There are many examples of ongoing speciation. If you can accept the simplification that speciation occures when there is a change in chromasome number, however this is not the whole story. Look at dogs they all have something like (I am going from memory here) 72 chromasomes all dogs can mate including wolves and excluding foxes, and produce offspring. However you cannot mate a very large dog with a small dog and get a good result they will have disasterous congenital defects, you can mate down using intermediaries and get all good dogs. Big and small dogs are sexually differentiated but not genetically differentiated. Horses 44 chromasomes and donkeys 42 chomasomes are genetically differentiated but can produce a good offspring, a mule 43 chromasomes except the mule is always sterile because the X and Y chomasomes do not match up. All cats have 38 chomasomes except South American cats they have 36. You couldn't tell the difference between a South American Leopard and an African or Asian Leopard but they cannot mate they are completely speciated, this is a good example of convergent evolution. You can mate a lion 38 with a tiger 38 and get a liger but the liger is always steril just like a mule and in the same way lions and tigers are just a genetically differentiated as horses and donkeys, don't let that chromasome number fool you pigs also have 38 chromasomes. Currently being actively studied are the north African short necked giraffe they are in the middle of speciation and have members with 40, 41, and 42 chromasomes they all can interbreed and produce completely viable offspring because the genes that are fusing have to do with the neck.
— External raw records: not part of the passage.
One subsystem of Leptolyngbya_sp.O-77 (paromita98/RECONSTRUCTION-OF-GENOME-SCALE-METABOLIC-MODEL), a genome-scale metabolic model of an organism or community that the file does not name: 3 reactions and 1 gene.

- 2-Oxoglutarate + L-Leucine <-> L-Glutamate + 4MOP in the cytosol. L-Leucine:2-oxoglutarate aminotransferase (EC 2.6.1.42), encoded by NZ_AP017367_1_1129919_1129038. KEGG R01090; MetaNetX MNXR96229.
- 2-Oxoglutarate + L-Valine <-> L-Glutamate + 3-Methyl-2-oxobutanoate in the cytosol. L-Valine:2-oxoglutarate aminotransferase (EC 2.6.1.42), encoded by NZ_AP017367_1_1129919_1129038. KEGG R01214; MetaNetX MNXR96230.
- 2-Oxoglutarate + L-Isoleucine <-> L-Glutamate + 3MOP in the cytosol. L-Isoleucine:2-oxoglutarate aminotransferase (EC 2.6.1.42), encoded by NZ_AP017367_1_1129919_1129038. KEGG R02199; MetaNetX MNXR96228.

Subsystem: L-leucine degradation IV (Stickland reaction)
SRR9274862.asm1 (Gibbons-Lab/2021_microbiome_course_data): Fructose and mannose metabolism
Organism: an organism or community that the file does not name
6 reactions and 5 genes.
The model file names no subsystems; reactions are grouped by the subsystem or pathway that their identifiers have in BiGG, VMH, KEGG or MetaCyc.

1. A6PAG
   ATP + D-Galactose => ADP + D-Galactose 6-phosphate + H+  (cytosol)
   Genes: k141_83_42

2. A6PAG2
   ATP + Beta D-Galactose => ADP + D-Galactose 6-phosphate + H+  (cytosol)
   Genes: k141_83_42

3. ABFPT2
   ATP + Beta-D-fructose => ADP + D-Fructose 6-phosphate + H+  (cytosol)

4. D Fructose 1 phosphate D glyceraldehyde 3 phosphate lyase (FBA2), EC 4.1.2.13
   D-Fructose 1-phosphate <=> Dihydroxyacetone phosphate + D-Glyceraldehyde  (cytosol)
   Genes: k141_78_2

5. Mannose 1 phosphate guanylyltransferase (MAN1PT), EC 2.7.7.13
   GTP + H+ + D-Mannose 1-phosphate => GDP-D-mannose + Diphosphate  (cytosol)
   Genes: k141_72_53

6. D sorbitol dehydrogenase  D fructose producing (SBTD_D2), EC 1.1.1.14, 1.1.1.15
   Nicotinamide adenine dinucleotide + D-Sorbitol => D-Fructose + H+ + Nicotinamide adenine dinucleotide - reduced  (cytosol)
   Genes: k141_4_37 or k141_4_41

To get an idea how this happens look at the following link
http://www.talkorigins.org/origins/postmonth/jul05.html#hon

So you question whether speciation can be proven I think you are looking at the wrong evidence.

Scott Hatfield . . . said...

Dennis:

Thank you for your comment. I'm actually the pro-evolution science teacher guy in this exchange. I have no doubt that speciation events are very common and I know of several instances where they have been documented---the earliest example that I'm aware of being Moore's work with the leopard frog in the 1940's. I live in the San Joaquin Valley, which is 'ringed' by the Ensantina complex of incipient salamander species. And so on, and so forth: I am completely satisfied that speciation now and in the past is well-demonstrated.

Where I would part company with you is the claim that speciation events are preserved in the fossil record. Instead, what we have is a general demonstration of the fact of evolution and powerful evidence for common descent. We can't say anything definitive about whether the lineage of fossil 'A' is actually ancestral to the lineage of fossil 'B', no matter how many ways we look at the artifacts.

Anonymous said...

"I can only hope that Vox has more integrity, and more appreciation for nuance, than his critics suspect."

Is this meant to be ironic? Read his latest column on WorldNetDaily and weep tears of despair.